First of all, this guy is correct that this is a significant reason that Linux is not more popular on the desktop. Desktop Linux is a community of things, not just one thing that people can experience and recommend.

That said, XKCD has a nice explanation about why that will never be solved:

https://xkcd.com/927/

From time to time though, a distro will dominate and. Linux will grow. For a while, that was Red Hat. Then, it was Ubuntu. Both of those moved things forward but were too early to reach mass adoption. There really is no front-runner right now but perhaps one will emerge again and “that” will be Linux for the masses.

In the meantime, things like Flatpak are addressing a lot of the problem. It is becoming realistic for a dev to target “Linux” ( Flatpak ) and have their application run predictably regardless of what distro any given individual has chosen.
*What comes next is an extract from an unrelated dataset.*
Column: 41419_2023_5788_MOESM3_ESM.txt--Unnamed_140
Caption: on five independent GBM expression datasets for all the human TFs [33] (Supplementary Table **S2**)  Supplementary Table S2
Genes (807): PTCD3 PLA2G3 CNTN4 EHD2 COX6B2 PTPN7 TIAL1 ARHGAP30 RER1 JPH2 CKAP4 SPINK1 IGFALS MDC1 POLR2I OSBPL3 MTPAP ZNF681 NCR2 HMGCS1 CCDC18 CPAP TP73 ZNF221 LEPROT LIMK1 PPP5C AKAP5 ALCAM ALDH1L1 ZHX3 LHFPL3 SLC26A1 MAZ RIMS1 IL15 OSGEPL1 NAA16 CDK5R1 PRODH2 ABLIM2 SNX8 KLHL20 CNPY4 RBM14 ZNF8 SOX4 SPTBN4 TBC1D15 SP1 FABP1 HOXA11 P2RY2 PPP4R3B EFS MLH3 GGN C1orf162 RAD51D TMEM207 CHRM2 CTNNBL1 PTBP2 LRIG1 CCR1 ZNF540 KRT14 MILR1 PLS3 AMBRA1 KIF20A COL4A2 BLZF1 AKR1B10 NPPA ROBO1 GPR87 RXRG YTHDF3 AJAP1 EHD4 RAB6A GDF2 TEF MYOM3 AMIGO2 DEFA5 MB ATM ATP5MC2 CSTF2 BTNL2 ANXA3 UQCC6 TBX15 SLC17A2 PDLIM4 AVL9 IL36R CCT8L2 CREB3L2 BACH2 HSPA13 ERP44 CELF5 GLRX2 LUC7L3 SCML1 CUEDC1 B3GNT6 SPTBN2 EAF2 HBZ RPL41 MED17 RHOC CACNG6 PNKP ZCCHC2 LCN15 GFI1 SNX20 ZNF670 ZNF17 CLDN18 AKIRIN2 TMEM123 EPRS1 L2HGDH IL17RE CNNM3 B3GAT1 SDR16C5 BCDIN3D MAP1LC3B COPZ1 ZNF573 SQOR GARIN4 SIGLEC12 ZNF875 TNFAIP8 ZNF671 GHITM FAM13C CDC14B ASB13 RPAP3 ATXN2L F7 GHRHR SELP HMGCS2 PM20D2 RBPJL HTR1B GRIK5 CLEC4D MB21D2 SOX10 CD19 NSD2 CFHR2 OGFR OTOP3 ZNF431 MEF2D SMCO4 ETNK1 AIRIM MGAT1 LY86 NUTM1 HLTF CDC20B CILP PCOLCE PSG11 ZNF507 BRD2 CCL20 VARS1 WSB2 KSR1 UBE2H DNAAF6 SYCP2 TSPY1 PRKAR2A SACK1F APCDD1 PTGDR2 SMPDL3A TRPM5 CCNO SLC27A5 AACS ITPRIP CEP72 PGBD1 MACIR L1CAM ZNF99 ZNF398 IFT122 CFAP20 MED28 DROSHA C19orf53 PRDX6 SYK FGFBP1 TRIM35 OPRPN ZNF747 JRK ASAP2 BLOC1S1 RCE1 VAV3 GTF2F1 ZNF146 PYGL EPB41L3 ANO10 MRM3 CCL21 SUPT6H ZNF843 FAM76B NCOR2 ZNF184 CHMP1A AP2M1 GBF1 NCAM1 SLITRK6 TRIM28 DPYSL5 CRHR1 CEP164 IBSP CCDC125 SOX15 VAMP3 SORCS3 MUC2 FAM3A IVD ZNF365 EPHB4 CCDC43 TTC31 POMC LDB3 MAFB RNF149 CYP2C9 FERMT1 PSG1 HNRNPF ZNF660 CFAP68 NUDT10 PTK2B ALS2CL CENPF ZFYVE16 ZMYND11 SENP7 NHSL1 TMEM143 CCR4 ZNF786 ADRM1 ZBTB7A CENPT TRIM32 RFC1 DUSP21 SOCS1 SNX4 NUBPL SIMC1 CNOT3 LMNTD2 FGF8 SMAD4 DAND5 GPBP1L1 S100A11 AFF2 DEFA4 MED13L ZNF25 TBC1D2 ZNF311 GSTA1 KIF3A MPPED1 MLXIPL CFAP410 CHIT1 NUP54 MICAL1 MYO1E EML5 JUND GGNBP2 AAK1 PNISR SLC27A2 TYMS WDR59 WDR6 DDX19A ATP13A4 GDF15 ABCD4 ARID5A TBL1XR1 COL6A3 RUFY3 EFCAB7 PRPF40A SENP3 XK KTI12 TCEAL4 POGZ PPP1R12C GALM CEP55 GJA5 ADSS1 ACTR6 ZNF207 PVR ZFP91 CNN1 PRIM2 ZNF574 GPT SLC5A5 KLHL25 LETMD1 SERAC1 CYP1A1 SPSB3 COL4A3 GEMIN4 CSNK1G1 PKD1 KXD1 TMEM86A SAG PAFAH1B1 PIAS4 ZNF202 EIF6 CENPP FYB1 RIMS3 GTSF1L ZNF154 IGSF21 SETD5 DTX3 GDAP1L1 ZSCAN2 SLC2A3 PCDHA10 FJX1 THOC6 HAVCR2 AUTS2 KCNH3 ETV4 SSMEM1 MTF2 DXO DCAF8 B4GALNT4 SLC22A14 TEX13B ASCL1 ELK3 KIF5B NXT1 TRPM1 GDF11 IL11 SRCAP ASCL3 FUT3 RHAG ANAPC4 ZNF821 GRIP1 DBF4B HTR4 GAST MAP1LC3C TSSC4 CBARP INTS6L RNFT2 SLC12A3 SZRD1 EMILIN2 ZNF532 ADAMTS15 COL7A1 CAPRIN1 RPP40 SEC31B ZNF41 DCTN4 ZNF442 EIF2AK1 SEMA7A ITK SERPINA4 SOX5 PDLIM3 EPB41L4A SART1 RAB9A CHGB PPP1R16A NAT8 SNAPC1 ATP6V1E2 TXLNA FAM53B SUPV3L1 ATP4A PPP4R3A TTI1 DDX6 MKNK1 TMPRSS6 NMUR1 KCNJ5 ZNF175 CRAMP1 PUM2 ADGRG3 CRYGA MSRB2 C1R CELF3 SLCO2A1 SLC12A1 ZNF485 CNTN3 TNFSF8 DENND2A CHMP2A ZFAND3 SH3BP5 LMNB2 CDO1 SETD6 LRRC14 STT3A IL36A MACF1 LRP3 FOXG1 ZNF205 HMHB1 SIK2 ANO1 METRNL RERE DHX36 NKX2-8 SMCHD1 FRMPD1 PGBD4 HOXD12 SPX TBX1 CDKN1C PALM CABP2 PIGL FOXC2 GOLGB1 TMED5 NPHP1 PCDHGC5 PUM1 GNE COA4 CTSE IPO9 TTF2 C21orf58 ANXA9 KCNK15 POLH ID2 RMND5A DRD5 ZNF804B XPO7 PFN1 CLEC3A TIMM17B COA5 H4C13 KRTAP13-1 MAP7D1 UBXN4 PAIP2 SRGAP2C BRCC3 PPP2R5D TIGD3 CCKAR SLFN12 ARMC3 PLXNA3 SULF1 KIF12 RNF167 GIPR ZNF608 ZNF700 RPP14 EXOSC2 HBM FUBP3 PLD2 MPZ CYP4F22 CTCF FOLR3 ANXA11 ALOX15 CRY1 AVPR1A KDM5B STARD6 PROX1 ARID4A LGI2 GUSB ALOX15B INO80D YWHAQ PFKL DMTF1 WNT9A PAF1 FKBP8 OVOL1 TSPAN7 PRSS21 PBRM1 ATP1B1 ETNK2 CHRNG GDF10 SLC6A5 BAG4 OR3A2 QTRT2 ZNF572 SLC30A9 ZNF354A PCBD2 PAX4 SUV39H1 POU3F2 PAX3 ZNF136 CCL1 LTBP3 DTYMK GP2 FOXN3 CAMSAP2 ATP12A ZNF624 FLT3 DEK CACNG2 COPS5 DNAL1 ZFP82 VWA3A HSPA6 GIMAP5 KYNU NRAP KATNA1 HCN3 PPP2R5A PTTG1 METTL8 MT1F NYX ZNF506 SYCP1 TAF8 XPNPEP3 ANKHD1 CHAMP1 KLRF1 DAB2 GTF2H4 TMEM219 ZNF260 FBXW2 SMC3 SMAD5 PCDH1 PABIR3 TEX10 PRMT3 RFTN2 PRDM13 DAPK3 FSCN2 HOXD3 TCEAL2 BRD1 CNKSR1 FMOD ODAD3 KPNA5 NFIL3 BKGD SPMAP2 SERPINA2 AGA TUBA4A CLASP2 DBI STIM2 TNK2 TRO GRK4 GALC CCDC197 SLC35F5 IFNW1 CPZ LTBP4 GPR85 TONSL CALCA CD6 LMO1 SLC44A4 IQSEC2 PEA15 ZBTB32 UBXN8 TES ZNF566 FAM131A ETHE1 CFD KDM5C KLK4 UBR3 FBXO42 MEX3C YPEL1 ZNF785 ZNF264 ZSCAN26 ZNF823 IFITM1 EIF4A2 ZER1 MAGEB1 CHML ARF5 GRIA3 PRSS33 LRATD2 TSC1 USP48 MBTD1 SNX17 SLC7A4 MYO9B CNOT9 ISL1 TLX1 TMEM131 ZSCAN18 ANKRD10 AGPAT5 LEMD2 ASH1L SCAF11 CFL2 SATB1 IMPACT HCN4 ADAD1 NPBWR1 LSM6 PCDHA5 USP21 MICU1 OPRM1 TNFRSF13B SPRYD7 CHRNA4 ZNF84 UHMK1 STUB1 CYP2A7 RAB30 ZSCAN9 MINAR1 ANKRD9 IKBKB GPRIN1 HSPA14 RALYL ZFP36L1 ZNF664 P4HB PGLYRP4 DLGAP4 SPRR4 TNFAIP2 SLC11A1 SLC1A3 PSD3 C1orf116 PARD3 NOP14 CD79A ZBTB17 RNF19A ANGPT1 PSMD3 NOC2L PIK3R5 SCN8A FER P2RY1 SLC28A2 ABCA4 ANXA2 CCDC50 MAP2K5 THAP10 SLC18A3 TMED10 CPSF6 RBM15 SLC35A3 TBC1D10B HSD17B1 CEP112 USP46 SRM CYP27C1 PRSS55 ZKSCAN7 CORO2B NMRK2 GFRA2 TRAM1 LFNG DRP2 FOXA2 OMD TMEM79 FAH TTC39A ZNF337 NEUROD4 SRF PECAM1 BRD7 PLXNB3 PRSS8 ZCCHC18 OXCT1 ULK3 DEDD CREB5 OR5F1 MRPS10 MTMR3 FGF18 OMP HCFC1 SEMA4B PDE3B RNF138 PWWP2B NFYB C14orf180 RRN3 ZSCAN4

Freedesktop.org helps as well.

Really though, this problem will exist until most of us ( not all ) agree that one Linux Desktop distro is simply better than the rest and most of us begin to use it. We can then onboard new users onto that.

[–] JasSmith@kbin.social 3 points 1 year ago (1 children)

Linus Torvalds had a great rant about this situation. He believes that it might require Valve to fix this by becoming the de facto standard.

[–] emr@lemmy.sdf.org 1 points 1 year ago (1 children)

Does Valve ship a usable desktop distro?

[–] JasSmith@kbin.social 1 points 1 year ago

It’s immutable, so you probably consider it unusable, but I think it’s necessary for mass adoption. Developers know exactly how the OS is built and can ensure their applications and games operate well on Steam OS. I think it will become a de facto standard, if it’s not already.